Performance reviews are important tools in assessing the productivity and value offered to a company by its employees. They require the use of metrics that can be measured, documented, and compared to get an accurate idea of what an employee/team’s contributions are truly worth. Testers and QA teams, much like all other employees, should also be subject to the scanner to ensure that they are contributing adequately to the development efforts. As such, choosing the right metrics is paramount in ensuring that the QA team's efforts are being duly recognized and measured.
There are many models and approaches available to assess QA team’s performance, one way could be using the following metrics:
1. Defect Leakage:
This metric measures the share of defects that were not identified during System Testing (ST) but were recognized as part of User Acceptance Testing (UAT) or production environment. In other words, this is a measure of defects found after the deployment of the software. The formula for calculating defect leakage is:
DLP = (total defects found in UAT)/(total defects found in ST + total defects found in UAT)

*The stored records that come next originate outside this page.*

# Vitamin B6 metabolism - Leisingera caerulea
KEGG pathway lcae00750
Organism: Leisingera caerulea (Prokaryotes > Bacteria > Alphaproteobacteria > Leisingera)
Class: Metabolism > Metabolism of cofactors and vitamins

## Pyridoxal phosphate biosynthesis, erythrose-4P => pyridoxal-P (module M00124, partly present)
1) D-Erythrose 4-phosphate <=> 4-Phospho-D-erythronate. Reaction R01825. No gene of this genome is placed on this step.
2) 4-Phospho-D-erythronate <=> 2-Oxo-3-hydroxy-4-phosphobutanoate. Reaction R04210. No gene of this genome is placed on this step.
3) 2-Oxo-3-hydroxy-4-phosphobutanoate <=> O-Phospho-4-hydroxy-L-threonine. O-Phospho-4-hydroxy-L-threonine + 2-Oxoglutarate <=> 2-Oxo-3-hydroxy-4-phosphobutanoate + L-Glutamate (R05085, EC 2.6.1.52). Catalysed by phosphoserine aminotransferase: K3721_18570.
4) O-Phospho-4-hydroxy-L-threonine => 2-Amino-3-oxo-4-phosphonooxybutyrate. O-Phospho-4-hydroxy-L-threonine + NAD+ <=> 2-Amino-3-oxo-4-phosphonooxybutyrate + NADH + H+ (R05681, EC 1.1.1.262). Catalysed by 4-hydroxythreonine-4-phosphate dehydrogenase: pdxA (K3721_10015).
5) 2-Amino-3-oxo-4-phosphonooxybutyrate => 3-Amino-2-oxopropyl phosphate. 2-Amino-3-oxo-4-phosphonooxybutyrate <=> 3-Amino-2-oxopropyl phosphate + CO2 (R07406, EC 1.1.1.262). Catalysed by 4-hydroxythreonine-4-phosphate dehydrogenase: pdxA.
6) 3-Amino-2-oxopropyl phosphate => Pyridoxine phosphate. 3-Amino-2-oxopropyl phosphate + 1-Deoxy-D-xylulose 5-phosphate <=> Pyridoxine phosphate + Orthophosphate + 2 H2O (R05838, EC 2.6.99.2). Catalysed by pyridoxine 5-phosphate synthase: K3721_00905, K3721_10025.
7) Pyridoxine phosphate => Pyridoxal phosphate. Pyridoxine phosphate + Oxygen <=> Hydrogen peroxide + Pyridoxal phosphate (R00278, EC 1.4.3.5). Catalysed by pyridoxamine 5'-phosphate oxidase: pdxH (K3721_08245).

## Further reactions
- O-Phospho-4-hydroxy-L-threonine => 4-Hydroxy-L-threonine. O-Phospho-4-hydroxy-L-threonine + H2O <=> 4-Hydroxy-L-threonine + Orthophosphate (R05086, EC 4.2.3.1). Catalysed by threonine synthase: thrC (K3721_12880).
- Pyridoxine <=> Pyridoxal. Pyridoxine + Oxygen <=> Pyridoxal + Hydrogen peroxide (R01711, EC 1.4.3.5). Catalysed by pyridoxamine 5'-phosphate oxidase: pdxH.
- Pyridoxamine phosphate => Pyridoxal phosphate. Pyridoxamine phosphate + H2O + Oxygen <=> Pyridoxal phosphate + Ammonia + Hydrogen peroxide (R00277, EC 1.4.3.5). Catalysed by pyridoxamine 5'-phosphate oxidase: pdxH.
- Pyridoxamine <=> Pyridoxal. Pyridoxamine + H2O + Oxygen <=> Pyridoxal + Ammonia + Hydrogen peroxide (R01710, EC 1.4.3.5). Catalysed by pyridoxamine 5'-phosphate oxidase: pdxH.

2. Defect Rejection Ratio:
Using this metric, we get an understanding of how many defects identified were "worth resolving" by the developer. It is the ratio of total defects rejected by the developer to the total defects identified by tester. DRR is calculated as below:
DRR = (total rejected defects)/(total defects)
3. Test Execution Cycle Time:
This is the time required to execute the test cases for a standard release. One can observe whether this time is gradually increasing/ decreasing across multiple releases. A decrease in the test cycle time means that QA is finding new ways to verify the same functionality in less time.
4. Test Execution Productivity:
TEP is a measure of the amount of testing achieved per unit time. It is the ratio of the total number of test cases executed to the total effort applied. Total effort is always calculated in terms of hours. Its formula is:
TEP = (number of test cases executed)/(total effort applied for execution of tests)
5. Error Discovery Rate:
Error Discovery Rate (EDR) measures the coverage of test cases employed. It measures the number of defects identified per test case. Higher the number of identified defects, higher is the coverage of the test case. One issue with this metric is that it fails in cases where code being tested is perfect in its current form.
EDR = (number of defects identified)/single test case
There is no single straightforward way of measuring a QA team's success/effectiveness. Different metrics present different insights about the team's successes and shortcomings. The ideal measure of success is, thus, an overall consideration of information provided by each of the metrics, and undeniably, a good customer feedback.